**WHAT THE EXERCISE ASKS:** Lines before the one containing "Source: CellChatDB complex, pathway" are left out; that line and all after it, through the end of the records, must be transcribed exactly.

(Records from a data source)
*-*-*
Brcc3 (MGI:MGI:2389572)
GO-CAM causal activity model. Organism: Mus musculus.

Annotated activities:
- Brcc3 has enzyme regulator activity [sequence orthology: GO_REF:0000008]
- Brcc3 acts causally upstream of or within response to X-ray [sequence orthology: GO_REF:0000008]
- Brcc3 has protein binding; input Ggn [physical interaction: PMID 23451117]
- Brcc3 has protein binding; input Abraxas2 [physical interaction: PMID 22974638]
Other statements:
- Brcc3 (part of ubiquitin ligase complex) [sequence orthology: GO_REF:0000008]
# APRIL
Organism: Homo sapiens
Source: CellChatDB complex, pathway

Members (3):
1. TNFRSF13B, TNFRSF17, TNFSF13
*-*-*
**OUTPUT BELOW:**
Source: CellChatDB complex, pathway

Members (3):
1. TNFRSF13B, TNFRSF17, TNFSF13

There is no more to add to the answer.